Data for this exercise:

Path2Models BMID000000142131: Pentose phosphate pathway
Organism: Spirochaeta thermophila (strain ATCC 700085 / DSM 6578 / Z-1203)
20 reactions and 17 genes.
The model assigns no subsystems; reactions are grouped by the KEGG pathway of their KEGG reaction. Arrows are two-way because the pipeline did not curate directions.

- D-fructofuranose 1,6-bisphosphate(4-) <=> D-glyceraldehyde 3-phosphate + glycerone phosphate in the intracellular. D-fructose-1,6-bisphosphate D-glyceraldehyde-3-phosphate-lyase (glycerone-phosphate-forming) (EC 4.1.2.13), encoded by Spith_1381.
- pyruvate + D-glyceraldehyde 3-phosphate <=> 2-dehydro-3-deoxy-6-phosphonato-D-gluconate(3-) in the intracellular. 2-dehydro-3-deoxy-D-gluconate-6-phosphate D-glyceraldehyde-3-phosphate-lyase (EC 4.1.2.-, 4.1.2.14), encoded by Spith_0399.
- H(+) + 2-dehydro-3-deoxy-6-phosphonato-D-gluconate(3-) + ADP <=> ATP + 2-dehydro-3-deoxy-D-gluconate in the intracellular. ATP:2-dehydro-3-deoxy-D-gluconate 6-phosphotransferase (EC 2.7.1.45), encoded by Spith_0398.
- D-glyceraldehyde 3-phosphate + acetaldehyde <=> 2-deoxy-D-ribofuranose 5-phosphate(2-) in the intracellular. 2-deoxy-D-ribose-5-phosphate acetaldehyde-lyase (D-glyceraldehyde-3-phosphate-forming) (EC 4.1.2.4), encoded by Spith_1846.
- H(+) + 2-deoxy-D-ribofuranose 5-phosphate(2-) + ADP <=> ATP + Deoxyribose in the intracellular. R02750 (EC 2.7.1.15), encoded by Spith_0408.
- sedoheptulose 7-phosphate(2-) + D-glyceraldehyde 3-phosphate <=> D-xylulose 5-phosphate(2-) + D-ribose 5-phosphate in the intracellular. Sedoheptulose-7-phosphate:D-glyceraldehyde-3-phosphate glycolaldehyde transferase (EC 2.2.1.1), encoded by Spith_0122.
- H(+) + AMP + 5-phosphoribosyl diphosphate <=> ATP + D-ribose 5-phosphate in the intracellular. ATP:D-ribose-5-phosphate diphosphotransferase (EC 2.7.6.1), encoded by Spith_0824.
- H(+) + ADP + D-ribose 5-phosphate <=> ATP + beta-D-ribose in the intracellular. ATP:D-ribose 5-phosphotransferase (EC 2.7.1.15), encoded by Spith_0408.
- D-ribulose 5-phosphate(2-) <=> D-ribose 5-phosphate in the intracellular. D-ribose-5-phosphate aldose-ketose-isomerase (EC 5.3.1.20, 5.3.1.6), encoded by Spith_1726.
- alpha-D-ribose 1-phosphate(2-) <=> D-ribose 5-phosphate in the intracellular. D-Ribose 1,5-phosphomutase (EC 5.4.2.2, 5.4.2.7), encoded by Spith_1237.
- D-xylulose 5-phosphate(2-) <=> D-ribulose 5-phosphate(2-) in the intracellular. D-Ribulose-5-phosphate 3-epimerase (EC 5.1.3.1), encoded by Spith_1725.
- CO(2) + D-ribulose 5-phosphate(2-) + NADPH <=> 6-phosphonatooxy-D-gluconate + NADP(+) in the intracellular. 6-phospho-D-gluconate:NADP+ 2-oxidoreductase (decarboxylating) (EC 1.1.1.-, 1.1.1.44), encoded by Spith_0379.
- H2O + 6-O-phosphono-D-glucono-1,5-lactone <=> H(+) + 6-phosphonatooxy-D-gluconate in the intracellular. 6-Phospho-D-glucono-1,5-lactone lactonohydrolase (EC 3.1.1.31), encoded by Spith_0503.
- H(+) + 6-O-phosphono-D-glucono-1,5-lactone + NADPH <=> NADP(+) + beta-D-glucose 6-phosphate(2-) in the intracellular. D-glucose-6-phosphate:NADP+ 1-oxidoreductase (EC 1.1.1.49), encoded by Spith_2050.
- alpha-D-glucose 6-phosphate(2-) <=> beta-D-glucose 6-phosphate(2-) in the intracellular. alpha-D-Glucose 6-phosphate ketol-isomerase (EC 5.1.3.15, 5.3.1.9), encoded by Spith_2057.
- D-xylulose 5-phosphate(2-) + D-erythrose 4-phosphate(2-) <=> D-glyceraldehyde 3-phosphate + beta-D-fructofuranose 6-phosphate(2-) in the intracellular. D-Fructose 6-phosphate:D-glyceraldehyde-3-phosphate glycolaldehyde transferase (EC 2.2.1.1), encoded by Spith_0122.
- H(+) + D-fructofuranose 1,6-bisphosphate(4-) + ADP <=> ATP + beta-D-fructofuranose 6-phosphate(2-) in the intracellular. ATP:D-fructose-6-phosphate 1-phosphotransferase (EC 2.7.1.11), encoded by Spith_0029 or Spith_0239 or Spith_0248.
- beta-D-fructofuranose 6-phosphate(2-) <=> alpha-D-glucose 6-phosphate(2-) in the intracellular. alpha-D-Glucose 6-phosphate ketol-isomerase (EC 5.3.1.9), encoded by Spith_2057.
- H2O + D-fructofuranose 1,6-bisphosphate(4-) <=> beta-D-fructofuranose 6-phosphate(2-) + phosphate in the intracellular. D-Fructose-1,6-bisphosphate 1-phosphohydrolase (EC 3.1.3.11), encoded by Spith_0029 or Spith_0239 or Spith_0248.
- H(+) + AMP + D-fructofuranose 1,6-bisphosphate(4-) <=> ADP + beta-D-fructofuranose 6-phosphate(2-) in the intracellular. ADP:D-fructose-6-phosphate 1-phosphotransferase (EC 2.7.1.146), encoded by Spith_0029 or Spith_0239 or Spith_0248.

Goal of the exercise: Across the data, pull every line containing the string "lactone".

Task result:
- H2O + 6-O-phosphono-D-glucono-1,5-lactone <=> H(+) + 6-phosphonatooxy-D-gluconate in the intracellular. 6-Phospho-D-glucono-1,5-lactone lactonohydrolase (EC 3.1.1.31), encoded by Spith_0503.
- H(+) + 6-O-phosphono-D-glucono-1,5-lactone + NADPH <=> NADP(+) + beta-D-glucose 6-phosphate(2-) in the intracellular. D-glucose-6-phosphate:NADP+ 1-oxidoreductase (EC 1.1.1.49), encoded by Spith_2050.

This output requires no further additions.